Victoria: Island Coffee with an Edge

Two roasters serve Vancouver Island's capital.

Mile Zero Coffee Co takes its name from the start of the Trans-Canada Highway, which begins in Victoria. The branding is appropriate for a roaster doing direct-trade light-to-medium roasts in a city that historically punches above its weight on coffee culture — a function of the island's slower pace and a customer base that knows the difference between average and excellent.

Turtle Island Coffee anchors the city's medium-roast end with a name nodding to Indigenous geography (Turtle Island is the traditional Indigenous name for North America).
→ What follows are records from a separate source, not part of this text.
# Cardiolipin Biosynthesis CL(18:1(11Z)/22:5(4Z,7Z,10Z,13Z,16Z)/18:1(11Z)/22:5(4Z,7Z,10Z,13Z,16Z)) (SMP0028757, PW029634)

Organism: Homo sapiens
Category: Metabolite Pathway / Metabolic

## Summary
Cardiolipin (CL) is an important component of the inner mitochondrial membrane where it constitutes about 20% of the total lipid composition. It is essential for the optimal function of numerous enzymes that are involved in mitochondrial energy metabolism. (Wikipedia) Cardiolipin biosynthesis occurs mainly in the mitochondria, but there also exists an alternative synthesis route for CDP-diacylglycerol that takes place in the endoplasmic reticulum. This second route may supplement this pathway. All membrane-localized enzymes are coloured dark green in the image. First, dihydroxyacetone phosphate (or glycerone phosphate) from glycolysis is used by the cytosolic enzyme glycerol-3-phosphate dehydrogenase [NAD(+)] to synthesize sn-glycerol 3-phosphate. Second, the mitochondrial outer membrane enzyme glycerol-3-phosphate acyltransferase esterifies an acyl-group to the sn-1 position of sn-glycerol 3-phosphate to form 1-acyl-sn-glycerol 3-phosphate (lysophosphatidic acid or LPA). Third, the enzyme 1-acyl-sn-glycerol-3-phosphate acyltransferase converts LPA into phosphatidic acid (PA or 1,2-diacyl-sn-glycerol 3-phosphate) by esterifying an acyl-group to the sn-2 position of the glycerol backbone. PA is then transferred to the inner mitochondrial membrane to continue cardiolipin synthesis. Fourth, magnesium-dependent phosphatidate cytidylyltransferase catalyzes the conversion of PA into CDP-diacylglycerol. Fifth, CDP-diacylglycerol--glycerol-3-phosphate 3-phosphatidyltransferase synthesizes phosphatidylglycerophosphate (PGP). Sixth, phosphatidylglycerophosphatase and protein-tyrosine phosphatase dephosphorylates PGP to form phosphatidylglycerol (PG). Last, cardiolipin synthase catalyzes the synthesis of cardiolipin by transferring a phosphatidyl group from a second CDP-diacylglycerol to PG. It requires a divalent metal cation cofactor.

## Proteins
Phosphatidate cytidylyltransferase 2 (CDS2, O95674); Cardiolipin synthase (CRLS1, Q9UJA2); CDP-diacylglycerol--glycerol-3-phosphate 3-phosphatidyltransferase, mitochondrial (PGS1, Q32NB8); Glycerol-3-phosphate acyltransferase 1, mitochondrial (GPAM, Q9HCL2); Glycerol-3-phosphate dehydrogenase [NAD(+)], cytoplasmic (GPD1, P21695); Phosphatidylglycerophosphatase and protein-tyrosine phosphatase 1 (PTPMT1, Q8WUK0); 1-acyl-sn-glycerol-3-phosphate acyltransferase epsilon (AGPAT5, Q9NUQ2)

## Metabolites
CDP-DG(18:1(11Z)/22:5(4Z,7Z,10Z,13Z,16Z)); CL(18:1(11Z)/22:5(4Z,7Z,10Z,13Z,16Z)/18:1(11Z)/22:5(4Z,7Z,10Z,13Z,16Z)); Coenzyme A; Cytidine monophosphate; Cytidine triphosphate; Dihydroxyacetone phosphate; Glycerol 3-phosphate; Hydrogen Ion; LPA(18:1(11Z)/0:0); NAD; NADH; Osbondoyl-CoA; PA(18:1(11Z)/22:5(4Z,7Z,10Z,13Z,16Z)); PG(18:1(11Z)/22:5(4Z,7Z,10Z,13Z,16Z)); PGP(18:1(11Z)/22:5(4Z,7Z,10Z,13Z,16Z)); Phosphate; Pyrophosphate; Water; cis-Vaccenoyl-CoA

## Steps
1. NADH + Dihydroxyacetone phosphate + Hydrogen Ion => NAD + Glycerol 3-phosphate; catalysed by Glycerol-3-phosphate dehydrogenase [NAD(+)], cytoplasmic (GPD1)
2. Glycerol 3-phosphate + cis-Vaccenoyl-CoA => Coenzyme A + LPA(18:1(11Z)/0:0); catalysed by Glycerol-3-phosphate acyltransferase 1, mitochondrial (GPAM)
3. Osbondoyl-CoA + LPA(18:1(11Z)/0:0) => Coenzyme A + PA(18:1(11Z)/22:5(4Z,7Z,10Z,13Z,16Z)); catalysed by 1-acyl-sn-glycerol-3-phosphate acyltransferase epsilon (AGPAT5)
4. Cytidine triphosphate + PA(18:1(11Z)/22:5(4Z,7Z,10Z,13Z,16Z)) => CDP-DG(18:1(11Z)/22:5(4Z,7Z,10Z,13Z,16Z)) + Pyrophosphate; catalysed by Phosphatidate cytidylyltransferase 2 (CDS2); EC 2.7.7.41
5. CDP-DG(18:1(11Z)/22:5(4Z,7Z,10Z,13Z,16Z)) + Glycerol 3-phosphate => Cytidine monophosphate + PGP(18:1(11Z)/22:5(4Z,7Z,10Z,13Z,16Z)); catalysed by CDP-diacylglycerol--glycerol-3-phosphate 3-phosphatidyltransferase, mitochondrial (PGS1); EC 2.7.8.5
6. Water + PGP(18:1(11Z)/22:5(4Z,7Z,10Z,13Z,16Z)) => PG(18:1(11Z)/22:5(4Z,7Z,10Z,13Z,16Z)) + Phosphate; catalysed by Phosphatidylglycerophosphatase and protein-tyrosine phosphatase 1 (PTPMT1)
7. PG(18:1(11Z)/22:5(4Z,7Z,10Z,13Z,16Z)) + CDP-DG(18:1(11Z)/22:5(4Z,7Z,10Z,13Z,16Z)) => Cytidine monophosphate + CL(18:1(11Z)/22:5(4Z,7Z,10Z,13Z,16Z)/18:1(11Z)/22:5(4Z,7Z,10Z,13Z,16Z)); catalysed by Cardiolipin synthase (CRLS1)

## Linked pathways
Glycolysis via Dihydroxyacetone phosphate

## References
PMID 16678169, PMID 21173190, PMID 22409430, PMID 18238778, PMID 16460752, PMID 24549054, PMID 7772607, PMID 14702039, PMID 17974005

Whistler: Mountain Town Coffee

Two hours north of Vancouver, the resort town of Whistler has built its own small but distinct roasting scene.

Mount Currie Coffee Co takes its name from the peak that frames the Pemberton Valley north of Whistler. They work medium roasts and serve the town's significant coffee-dependent population — between locals, lift operators, and a year-round flow of skiers and mountain bikers, demand never lets up.

Forecast Coffee covers light to medium with a name that's appropriate for a region where the weather forecast is the most important conversation of every morning.

What BC Coffee Gets Right

British Columbia has the rare combination of a major specialty coffee city (Vancouver) and a tight network of supporting roasters in smaller communities. There's no single overshadowing brand — JJ Bean has scale, but it doesn't dominate the way Stumptown defines Portland or Blue Bottle defines the Bay Area. That balance has kept the scene healthy.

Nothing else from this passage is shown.